- _DATA RECORDS_
Organism: Homo sapiens
Source: miEAA, miRWalk GO mature

microRNAs (32):
- hsa-miR-143-3p
- hsa-miR-204-5p
- hsa-miR-125a-5p
- hsa-miR-100-5p
- hsa-miR-320a-3p
- hsa-miR-132-3p
- hsa-miR-203a-3p
- hsa-miR-17-5p
- hsa-miR-146b-5p
- hsa-miR-30a-5p
- hsa-let-7b-5p
- hsa-let-7c-5p
- hsa-miR-449c-5p
- hsa-miR-296-3p
- hsa-miR-335-5p
- hsa-let-7a-5p
- hsa-miR-16-5p
- hsa-miR-26b-5p
- hsa-miR-744-5p
- hsa-miR-1908-5p
- hsa-miR-101-3p
- hsa-miR-10a-5p
- hsa-miR-99a-5p
- hsa-miR-128-3p
- hsa-miR-181a-5p
- hsa-miR-124-3p
- hsa-miR-3934-5p
- hsa-miR-137-3p
- hsa-miR-21-5p
- hsa-miR-98-5p
- hsa-miR-652-3p
- hsa-miR-19a-3p

microRNA set: GO0031622 positive regulation of fever generation
Organism: Gallus gallus
Source: Gene Ontology annotations
Aspect: biological process
Evidence codes: IBA biological aspect of ancestor; IEA electronic annotation

Genes annotated directly (1):
- CHST4 (carbohydrate sulfotransferase 4): involved in, IBA; IEA

Genes annotated directly: involved in, IEA (8):
- IL33R (interleukin 33 receptor)
- THBS1 (thrombospondin 1)
- CD200 (CD200 molecule)
- TNIP2 (TNFAIP3 interacting protein 2)
- CEBPA (CCAAT/enhancer binding protein alpha)
- PLA2G4A (phospholipase A2 group IVA)
- TLR4 (toll like receptor 4)
- HSPD1 (heat shock protein family D (Hsp60) member 1)

Further genes annotated to more specific terms (3):
TTBK1 STAP1 TREM2

GO term: positive regulation of macrophage activation
Any process that stimulates, induces or increases the rate of macrophage activation.
Identifier: GO:0043032
Synonyms: positive regulation of macrophage polarization; up regulation of macrophage activation; up-regulation of macrophage activation; upregulation of macrophage activation
Parent terms: is a positive regulation of leukocyte activation; is a regulation of macrophage activation
Regulates: positively regulates macrophage activation
Child terms with annotated genes: positive regulation of microglial cell activation (3)
GO term: MCM8-MCM9 complex
Species: Macaca mulatta
Database: Gene Ontology annotations
Description: A hexameric protein complex composed of MCM8 and MCM9 and involved in homologous recombination repair following DNA interstrand cross-links.
Identifier: GO:0097362
Parent terms: is a MCM complex
Aspect: cellular component
Evidence codes: IEA electronic annotation

Genes annotated directly (2):
- MCM9 (minichromosome maintenance 9 homologous recombination repair factor): part of, IEA
- MCM8 (minichromosome maintenance 8 homologous recombination repair factor): part of, IEA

- _BRIEF_
Copy the lines above exactly, from the very first through the one containing "- hsa-miR-1908-5p", and include no other line.

- _ANSWER FOR THE TASK_
Organism: Homo sapiens
Source: miEAA, miRWalk GO mature

microRNAs (32):
- hsa-miR-143-3p
- hsa-miR-204-5p
- hsa-miR-125a-5p
- hsa-miR-100-5p
- hsa-miR-320a-3p
- hsa-miR-132-3p
- hsa-miR-203a-3p
- hsa-miR-17-5p
- hsa-miR-146b-5p
- hsa-miR-30a-5p
- hsa-let-7b-5p
- hsa-let-7c-5p
- hsa-miR-449c-5p
- hsa-miR-296-3p
- hsa-miR-335-5p
- hsa-let-7a-5p
- hsa-miR-16-5p
- hsa-miR-26b-5p
- hsa-miR-744-5p
- hsa-miR-1908-5p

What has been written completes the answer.